Records for the exercise ->

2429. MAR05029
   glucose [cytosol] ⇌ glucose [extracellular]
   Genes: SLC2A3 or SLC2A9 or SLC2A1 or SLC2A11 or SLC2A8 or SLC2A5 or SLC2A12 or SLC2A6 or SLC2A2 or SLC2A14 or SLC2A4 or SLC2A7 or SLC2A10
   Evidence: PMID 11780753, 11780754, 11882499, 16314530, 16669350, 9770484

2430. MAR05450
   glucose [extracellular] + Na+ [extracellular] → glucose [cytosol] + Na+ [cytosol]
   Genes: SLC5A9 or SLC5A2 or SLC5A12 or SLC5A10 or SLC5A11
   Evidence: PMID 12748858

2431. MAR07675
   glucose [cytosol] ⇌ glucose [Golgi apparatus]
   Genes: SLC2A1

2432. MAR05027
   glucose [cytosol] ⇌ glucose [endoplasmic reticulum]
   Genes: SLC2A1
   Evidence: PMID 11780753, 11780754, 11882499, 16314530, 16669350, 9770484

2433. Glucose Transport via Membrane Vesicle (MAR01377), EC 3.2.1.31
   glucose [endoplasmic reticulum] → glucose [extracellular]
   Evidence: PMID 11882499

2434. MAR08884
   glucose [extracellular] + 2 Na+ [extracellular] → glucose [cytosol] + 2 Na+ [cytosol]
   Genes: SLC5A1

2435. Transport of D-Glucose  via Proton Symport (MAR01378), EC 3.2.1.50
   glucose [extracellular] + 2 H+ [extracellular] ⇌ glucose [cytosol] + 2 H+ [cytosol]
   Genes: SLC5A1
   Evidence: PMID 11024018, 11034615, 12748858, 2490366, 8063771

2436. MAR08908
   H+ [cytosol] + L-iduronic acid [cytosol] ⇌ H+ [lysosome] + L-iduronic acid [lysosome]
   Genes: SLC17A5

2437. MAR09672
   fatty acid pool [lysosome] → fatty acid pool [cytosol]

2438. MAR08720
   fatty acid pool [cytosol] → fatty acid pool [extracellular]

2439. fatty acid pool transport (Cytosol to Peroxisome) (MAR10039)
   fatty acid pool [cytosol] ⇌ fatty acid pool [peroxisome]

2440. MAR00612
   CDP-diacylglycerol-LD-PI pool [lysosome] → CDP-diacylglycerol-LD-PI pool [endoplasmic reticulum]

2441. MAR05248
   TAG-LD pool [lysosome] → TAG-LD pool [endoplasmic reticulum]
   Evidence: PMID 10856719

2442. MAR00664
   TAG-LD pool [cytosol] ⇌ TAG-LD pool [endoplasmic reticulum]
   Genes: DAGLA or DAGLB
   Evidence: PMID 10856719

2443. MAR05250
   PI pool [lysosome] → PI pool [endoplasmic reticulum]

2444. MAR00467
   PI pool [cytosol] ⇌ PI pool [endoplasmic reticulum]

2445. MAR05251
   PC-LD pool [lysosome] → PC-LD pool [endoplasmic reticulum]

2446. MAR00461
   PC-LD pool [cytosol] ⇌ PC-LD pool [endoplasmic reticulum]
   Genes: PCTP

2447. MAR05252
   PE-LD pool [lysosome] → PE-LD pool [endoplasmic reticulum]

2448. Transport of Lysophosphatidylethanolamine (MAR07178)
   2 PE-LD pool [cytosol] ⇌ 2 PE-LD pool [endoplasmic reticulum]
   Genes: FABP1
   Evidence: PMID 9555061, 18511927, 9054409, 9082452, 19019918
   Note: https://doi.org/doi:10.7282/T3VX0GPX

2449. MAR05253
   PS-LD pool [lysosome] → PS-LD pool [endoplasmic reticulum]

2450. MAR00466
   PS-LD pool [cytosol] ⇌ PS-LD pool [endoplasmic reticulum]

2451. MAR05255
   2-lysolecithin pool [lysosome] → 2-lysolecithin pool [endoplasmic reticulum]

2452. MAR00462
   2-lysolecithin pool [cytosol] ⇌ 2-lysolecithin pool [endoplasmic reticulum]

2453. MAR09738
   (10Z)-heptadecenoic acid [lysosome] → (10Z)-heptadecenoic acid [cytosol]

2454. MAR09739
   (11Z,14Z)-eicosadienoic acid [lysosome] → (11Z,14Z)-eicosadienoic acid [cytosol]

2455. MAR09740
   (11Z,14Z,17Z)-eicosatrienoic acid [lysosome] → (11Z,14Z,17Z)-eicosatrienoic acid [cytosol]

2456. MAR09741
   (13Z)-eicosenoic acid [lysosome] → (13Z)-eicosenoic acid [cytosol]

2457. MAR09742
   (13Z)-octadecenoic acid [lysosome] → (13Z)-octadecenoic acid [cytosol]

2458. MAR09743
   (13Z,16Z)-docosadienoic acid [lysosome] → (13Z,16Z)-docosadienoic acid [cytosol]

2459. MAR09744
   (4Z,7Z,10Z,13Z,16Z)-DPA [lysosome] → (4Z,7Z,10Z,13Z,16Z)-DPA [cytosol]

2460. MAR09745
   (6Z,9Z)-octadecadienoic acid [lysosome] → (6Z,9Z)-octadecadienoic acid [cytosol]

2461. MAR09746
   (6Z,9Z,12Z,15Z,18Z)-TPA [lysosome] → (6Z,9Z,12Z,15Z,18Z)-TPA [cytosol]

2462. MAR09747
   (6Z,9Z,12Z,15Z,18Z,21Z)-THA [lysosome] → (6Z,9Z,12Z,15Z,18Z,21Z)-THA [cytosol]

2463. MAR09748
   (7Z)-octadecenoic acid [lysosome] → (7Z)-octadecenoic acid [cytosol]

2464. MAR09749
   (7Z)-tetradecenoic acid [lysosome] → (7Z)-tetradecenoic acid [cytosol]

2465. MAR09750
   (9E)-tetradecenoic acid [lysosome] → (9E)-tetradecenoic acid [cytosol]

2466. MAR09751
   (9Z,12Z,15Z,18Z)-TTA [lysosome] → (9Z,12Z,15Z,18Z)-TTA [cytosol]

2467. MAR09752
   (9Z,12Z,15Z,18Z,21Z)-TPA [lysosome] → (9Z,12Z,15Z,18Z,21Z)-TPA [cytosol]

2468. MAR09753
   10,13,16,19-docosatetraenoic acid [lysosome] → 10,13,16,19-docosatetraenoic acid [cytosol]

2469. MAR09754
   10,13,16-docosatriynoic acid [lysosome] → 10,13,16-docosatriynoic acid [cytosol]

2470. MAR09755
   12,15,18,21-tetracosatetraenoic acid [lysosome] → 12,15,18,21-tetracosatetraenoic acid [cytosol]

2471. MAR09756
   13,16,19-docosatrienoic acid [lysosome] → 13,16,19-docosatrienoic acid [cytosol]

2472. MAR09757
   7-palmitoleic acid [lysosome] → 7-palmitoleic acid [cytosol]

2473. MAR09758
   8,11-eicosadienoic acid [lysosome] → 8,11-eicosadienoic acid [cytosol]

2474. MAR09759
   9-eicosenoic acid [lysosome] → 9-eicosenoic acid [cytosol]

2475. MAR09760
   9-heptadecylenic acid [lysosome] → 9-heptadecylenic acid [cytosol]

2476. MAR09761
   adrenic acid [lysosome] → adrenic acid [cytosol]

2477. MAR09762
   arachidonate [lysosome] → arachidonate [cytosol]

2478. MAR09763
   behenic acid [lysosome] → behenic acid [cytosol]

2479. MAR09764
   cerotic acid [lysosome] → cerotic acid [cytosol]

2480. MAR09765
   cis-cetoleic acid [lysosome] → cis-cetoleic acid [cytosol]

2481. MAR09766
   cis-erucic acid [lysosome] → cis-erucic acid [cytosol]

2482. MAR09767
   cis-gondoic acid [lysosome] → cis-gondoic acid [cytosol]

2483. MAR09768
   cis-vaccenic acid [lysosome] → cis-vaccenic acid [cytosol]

Required work -> Tally how many lines of the material contain the word "tetradecenoic". The answer must be the number and nothing else.

Task answer -> 2